**DIRECTIONS**.
Your answer should be the lines below from the one with "RIGI (504760): antiviral" to the one with "Cap-Binding (CBC) subcomplex", both included, given again exactly and with nothing added.

**INPUT DATA**.
****

  CASP9 (100140945): caspase-9 [K04399; EC 3.4.22.62]
  100848685: caspase-10 [K04400; EC 3.4.22.63]
  TAB1 (519958): TGF-beta-activated kinase 1 and MAP3K7-binding protein 1 [K04403]
  TAB2 (540203): TGF-beta-activated kinase 1 and MAP3K7-binding protein 2 [K04404]
  MAP3K1 (523962): mitogen-activated protein kinase kinase kinase 1 [K04416; EC 2.7.11.25]
  MAP3K7 (529146): mitogen-activated protein kinase kinase kinase 7 [K04427; EC 2.7.11.25]
  MAP2K4 (526469): dual specificity mitogen-activated protein kinase kinase 4 [K04430; EC 2.7.12.2]
  MAP2K7 (787278): dual specificity mitogen-activated protein kinase kinase 7 isoform X1 [K04431; EC 2.7.12.2]
  MAP2K3 (516039): dual specificity mitogen-activated protein kinase kinase 3 [K04432; EC 2.7.12.2]
  MAP2K6 (286883): dual specificity mitogen-activated protein kinase kinase 6 [K04433; EC 2.7.12.2]
  MAPK9 (534125): mitogen-activated protein kinase 9 [K04440; EC 2.7.11.24]
  MAPK10 (537631): mitogen-activated protein kinase 10 isoform 2 [K04440; EC 2.7.11.24]
  MAPK8 (539941): mitogen-activated protein kinase 8 [K04440; EC 2.7.11.24]
  MAPK12 (512943): mitogen-activated protein kinase 12 [K04441; EC 2.7.11.24]
  MAPK14 (534492): mitogen-activated protein kinase 14 [K04441; EC 2.7.11.24]
  MAPK13 (535327): mitogen-activated protein kinase 13 [K04441; EC 2.7.11.24]
  MAPK11 (618906): mitogen-activated protein kinase 11 [K04441; EC 2.7.11.24]
  NFATC1 (511224): nuclear factor of activated T-cells, cytoplasmic 1 [K04446]
  JAK2 (525246): tyrosine-protein kinase JAK2 isoform X1 [K04447; EC 2.7.10.2]
  JUN (280831): transcription factor Jun [K04448]
  ATF2 (509827): cyclic AMP-dependent transcription factor ATF-2 [K04450]
  TP53 (281542): cellular tumor antigen p53 [K04451]
  AKT3 (100137872): RAC-gamma serine/threonine-protein kinase [K04456; EC 2.7.11.1]
  AKT1 (280991): RAC-alpha serine/threonine-protein kinase [K04456; EC 2.7.11.1]
  AKT2 (534923): RAC-beta serine/threonine-protein kinase [K04456; EC 2.7.11.1]
  CHUK (281073): inhibitor of nuclear factor kappa-B kinase subunit alpha [K04467; EC 2.7.11.10]
  EP300 (112446776): histone acetyltransferase p300 [K04498; EC 2.3.1.48]
  CREBBP (505453): CREB-binding protein [K04498; EC 2.3.1.48]
  SMAD4 (540248): mothers against decapentaplegic homolog 4 [K04501]
  TGFBR1 (282382): TGF-beta receptor type-1 precursor [K04674; EC 2.7.11.30]
  STAT3 (508541): signal transducer and activator of transcription 3 [K04692]
  BID (510373): BH3-interacting domain death agonist [K04726]
  MYD88 (444881): myeloid differentiation primary response protein MyD88 [K04729]
  IRAK1 (533953): interleukin-1 receptor-associated kinase 1 [K04730; EC 2.7.11.1]
  IRAK4 (533692): interleukin-1 receptor-associated kinase 4 [K04733; EC 2.7.11.1]
  NFKBIA (282291): NF-kappa-B inhibitor alpha [K04734]
  RELA (508233): transcription factor p65 [K04735]
  PCNA (515499): proliferating cell nuclear antigen [K04802]
  IFNAR1 (282257): interferon alpha/beta receptor 1 precursor [K05130]
  TLR3 (281535): toll-like receptor 3 precursor [K05401]
  TIRAP (531079): toll/interleukin-1 receptor domain-containing adapter protein [K05403]
  IL6 (280826): interleukin-6 precursor [K05405]
  TICAM2 (539350): TIR domain-containing adapter molecule 2 [K05409]
  TBK1 (533141): serine/threonine-protein kinase TBK1 [K05410; EC 2.7.11.10]
  IRF3 (516979): interferon regulatory factor 3 [K05411]
  IFNAD (100329204): interferon alpha-D [K05414]
  IFNAG (100329206): interferon alpha-G precursor [K05414]
  IFNAH (100329207): interferon alpha-H precursor [K05414]
  INFAF (100329210): interferon alpha-F precursor [K05414]
  100335490: interferon alpha [K05414]
  132345931: interferon alpha [K05414]
  IFNAC (281236): interferon alpha-C precursor [K05414]
  IFNA16 (510726): interferon alpha-H [K05414]
  IFNAA (515951): interferon alpha-A precursor [K05414]
  517108: interferon alpha [K05414]
  523244: interferon alpha [K05414]
  617556: interferon alpha [K05414]
  618947: interferon alpha [K05414]
  783912: interferon alpha [K05414]
  787343: interferon alpha [K05414]
  100848709: interferon beta [K05415]
  112441471: interferon beta [K05415]
  112441480: interferon beta [K05415]
  112447877: interferon beta [K05415]
  112447878: interferon beta [K05415]
  112447879: interferon beta [K05415]
  112447880: interferon beta [K05415]
  IFNB1 (281845): interferon beta precursor [K05415]
  517016: interferon beta [K05415]
  525550: interferon beta [K05415]
  616977: interferon beta [K05415]
  IFNB3 (618946): interferon beta-3 precursor [K05415]
  784525: interferon beta [K05415]
  SRC (535742): proto-oncogene tyrosine-protein kinase Src [K05704; EC 2.7.10.2]
  TICAM1 (510427): TIR domain-containing adapter molecule 1 [K05842]
  CREB1 (281713): cyclic AMP-responsive element-binding protein 1 [K05870]
  PTK2B (541008): protein-tyrosine kinase 2-beta [K05871; EC 2.7.10.2]
  HSPG2 (444872): basement membrane-specific heparan sulfate proteoglycan core protein isoform X8 [K06255]
  RB1 (534712): retinoblastoma-associated protein [K06618]
  E2F3 (541184): transcription factor E2F3 [K06620]
  CDKN1A (513497): cyclin-dependent kinase inhibitor 1 [K06625]
  CCNE1 (533526): G1/S-specific cyclin-E1 [K06626]
  CCNE2 (538436): G1/S-specific cyclin-E2 [K06626]
  CCNA2 (281667): cyclin-A2 [K06627]
  CCNA1 (521939): cyclin-A1 [K06627]
  IKBKB (281854): inhibitor of nuclear factor kappa-B kinase subunit beta [K07209; EC 2.7.11.10]
  IKBKG (281855): NF-kappa-B essential modulator [K07210]
  IKBKE (533216): inhibitor of nuclear factor kappa-B kinase subunit epsilon [K07211; EC 2.7.11.10]
  KRAS (541140): GTPase KRas [K07827]
  NRAS (506322): GTPase NRas [K07828]
  BIRC5 (414925): baculoviral IAP repeat-containing protein 5 [K08731]
  100847304: cytochrome c [K08738]
  100847700: cytochrome c [K08738]
  112447733: cytochrome c [K08738]
  CYCS (510767): cytochrome c [K08738]
  CYCT (781996): cytochrome c 2 [K08738]
  ARAF (540421): serine/threonine-protein kinase A-Raf [K08845; EC 2.7.11.1]
  CREB5 (534129): cyclic AMP-responsive element-binding protein 5 [K09047]
  CREB3 (281715): cyclic AMP-responsive element-binding protein 3 [K09048]
  CREB3L3 (513010): cyclic AMP-responsive element-binding protein 3-like protein 3 [K09048]
  CREB3L1 (513105): cyclic AMP-responsive element-binding protein 3-like protein 1 [K09048]
  CREB3L4 (529566): cyclic AMP-responsive element-binding protein 3-like protein 4 isoform X5 [K09048]
  CREB3L2 (785086): cyclic AMP-responsive element-binding protein 3-like protein 2 [K09048]
  ATF6B (513928): cyclic AMP-dependent transcription factor ATF-6 beta [K09049]
  E2F2 (617024): transcription factor E2F2 isoform X2 [K09389]
  IRF7 (100125591): interferon regulatory factor 7 [K09447]
  CXCL8 (280828): interleukin-8 precursor [K10030]
  DDB2 (519357): DNA damage-binding protein 2 [K10140]
  TLR2 (281534): toll-like receptor 2 precursor [K10159]
  TLR4 (281536): toll-like receptor 4 precursor [K10160]
  DDB1 (511951): DNA damage-binding protein 1 [K10610]
  JAK1 (537201): tyrosine-protein kinase JAK1 [K11217; EC 2.7.10.2]
  JAK3 (538276): tyrosine-protein kinase JAK3 [K11218; EC 2.7.10.2]
  TYK2 (512484): non-receptor tyrosine-protein kinase TYK2 [K11219; EC 2.7.10.2]
  STAT1 (510814): signal transducer and activator of transcription 1-alpha/beta [K11220]
  STAT2 (511023): signal transducer and activator of transcription 2 [K11221]
  STAT4 (515988): signal transducer and activator of transcription 4 [K11222]
  STAT5A (282375): signal transducer and activator of transcription 5A [K11223]
  STAT5B (282376): signal transducer and activator of transcription 5B [K11224]
  STAT6 (353105): signal transducer and activator of transcription 6 [K11225]
  DDX3X (510093): ATP-dependent RNA helicase DDX3X [K11594; EC 5.6.2.7]
  DDX3Y (783057): DEAD (Asp-Glu-Ala-Asp) box polypeptide 3, Y-linked [K11594; EC 5.6.2.7]
  EGR2 (100297981): E3 SUMO-protein ligase EGR2 isoform X1 [K12496]
  EGR3 (526233): early growth response protein 3 [K12497]
  RIGI (504760): antiviral innate immune response receptor RIG-I isoform X1 [K12646; EC 5.6.2.6]
  IFIH1 (535490): interferon-induced helicase C domain-containing protein 1 [K12647; EC 5.6.2.6]
  MAVS (618508): mitochondrial antiviral-signaling protein [K12648]
  TGFB1 (282089): transforming growth factor beta-1 proprotein precursor [K13375]
  TGFB2 (534069): transforming growth factor beta-2 proprotein precursor [K13376]
  TGFB3 (538957): transforming growth factor beta-3 proprotein [K13377]
  SLC10A1 (532890): hepatic sodium/bile acid cotransporter [K14341]
  VDAC3 (282716): voltage-dependent anion-selective channel protein 3 [K15041]
  YWHAB (286863): 14-3-3 protein beta/alpha [K16197]
  YWHAZ (287022): 14-3-3 protein zeta/delta [K16197]
  YWHAQ (768311): 14-3-3 protein theta [K16197]
  NFATC2 (530401): nuclear factor of activated T-cells, cytoplasmic 2 isoform X1 [K17332]
  NFATC3 (541127): nuclear factor of activated T-cells, cytoplasmic 3 [K17333]
  NFATC4 (788119): nuclear factor of activated T-cells, cytoplasmic 4 [K17334]
  E2F1 (535369): transcription factor E2F1 [K17454]
  PRKCB (282325): protein kinase C beta type [K19662; EC 2.7.11.13]
  PRKCG (282002): protein kinase C gamma type [K19663; EC 2.7.11.13]
  SMAD3 (515125): mothers against decapentaplegic homolog 3 [K23605]
# Cellular respiration > oxidative phosphorylation > NADH dehydrogenase complex > non-core modules > beta subcomplex > component NDUFB8

Organism: Schrenkiella parvula
Source: MapMan bin assignment (PLAZA 5.0)

Genes assigned to this bin (1):
- Sp2g12300

Identifier: 2.4.1.4.2.6
Parent terms: is a Cellular respiration > oxidative phosphorylation > NADH dehydrogenase complex > non-core modules > beta subcomplex
Organism: Solanum tuberosum
Source: MapMan bin assignment (Mercator4 v7, UniTato)

1 (1):
Soltu.DM.03G021030

Adaptor *(PHAX) (3):
Soltu.DM.04G035350, Soltu.DM.08G014720, Soltu.DM.08G014730

Cap-Binding (CBC) subcomplex (2):
Soltu.DM.02G006410, Soltu.DM.10G000620

MapMan bin: RNA processing > spliceosome-mediated pre-mRNA splicing > spliceosome assembly > snRNA transport > snRNA export complex
Identifier: 15.1.3.2.2
Parent terms: is a RNA processing > spliceosome-mediated pre-mRNA splicing > spliceosome assembly > snRNA transport
Child terms with annotated genes: 15 > 1 > 3 > 2 > 2 > 1 (1); RNA processing > spliceosome-mediated pre-mRNA splicing > spliceosome assembly > snRNA transport > snRNA export complex > snRNA export adaptor *(PHAX) (3); RNA processing > spliceosome-mediated pre-mRNA splicing > spliceosome assembly > snRNA transport > snRNA export complex > RNA Cap-Binding Complex (CBC) subcomplex (2)
# Cytoskeleton organisation > actin and tubulin folding > Prefoldin co-chaperone complex > component PFD4

Organism: Solanum lycopersicum
Source: MapMan bin assignment (PLAZA 5.0)

Genes assigned to this bin (1):
- LOC101260870 (prefoldin subunit 4)

Identifier: 20.3.2.4
Parent terms: is a Cytoskeleton organisation > actin and tubulin folding > Prefoldin co-chaperone complex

****

**ANSWER TO THE PROBLEM**.
  RIGI (504760): antiviral innate immune response receptor RIG-I isoform X1 [K12646; EC 5.6.2.6]
  IFIH1 (535490): interferon-induced helicase C domain-containing protein 1 [K12647; EC 5.6.2.6]
  MAVS (618508): mitochondrial antiviral-signaling protein [K12648]
  TGFB1 (282089): transforming growth factor beta-1 proprotein precursor [K13375]
  TGFB2 (534069): transforming growth factor beta-2 proprotein precursor [K13376]
  TGFB3 (538957): transforming growth factor beta-3 proprotein [K13377]
  SLC10A1 (532890): hepatic sodium/bile acid cotransporter [K14341]
  VDAC3 (282716): voltage-dependent anion-selective channel protein 3 [K15041]
  YWHAB (286863): 14-3-3 protein beta/alpha [K16197]
  YWHAZ (287022): 14-3-3 protein zeta/delta [K16197]
  YWHAQ (768311): 14-3-3 protein theta [K16197]
  NFATC2 (530401): nuclear factor of activated T-cells, cytoplasmic 2 isoform X1 [K17332]
  NFATC3 (541127): nuclear factor of activated T-cells, cytoplasmic 3 [K17333]
  NFATC4 (788119): nuclear factor of activated T-cells, cytoplasmic 4 [K17334]
  E2F1 (535369): transcription factor E2F1 [K17454]
  PRKCB (282325): protein kinase C beta type [K19662; EC 2.7.11.13]
  PRKCG (282002): protein kinase C gamma type [K19663; EC 2.7.11.13]
  SMAD3 (515125): mothers against decapentaplegic homolog 3 [K23605]
# Cellular respiration > oxidative phosphorylation > NADH dehydrogenase complex > non-core modules > beta subcomplex > component NDUFB8

Organism: Schrenkiella parvula
Source: MapMan bin assignment (PLAZA 5.0)

Genes assigned to this bin (1):
- Sp2g12300

Identifier: 2.4.1.4.2.6
Parent terms: is a Cellular respiration > oxidative phosphorylation > NADH dehydrogenase complex > non-core modules > beta subcomplex
Organism: Solanum tuberosum
Source: MapMan bin assignment (Mercator4 v7, UniTato)

1 (1):
Soltu.DM.03G021030

Adaptor *(PHAX) (3):
Soltu.DM.04G035350, Soltu.DM.08G014720, Soltu.DM.08G014730

Cap-Binding (CBC) subcomplex (2):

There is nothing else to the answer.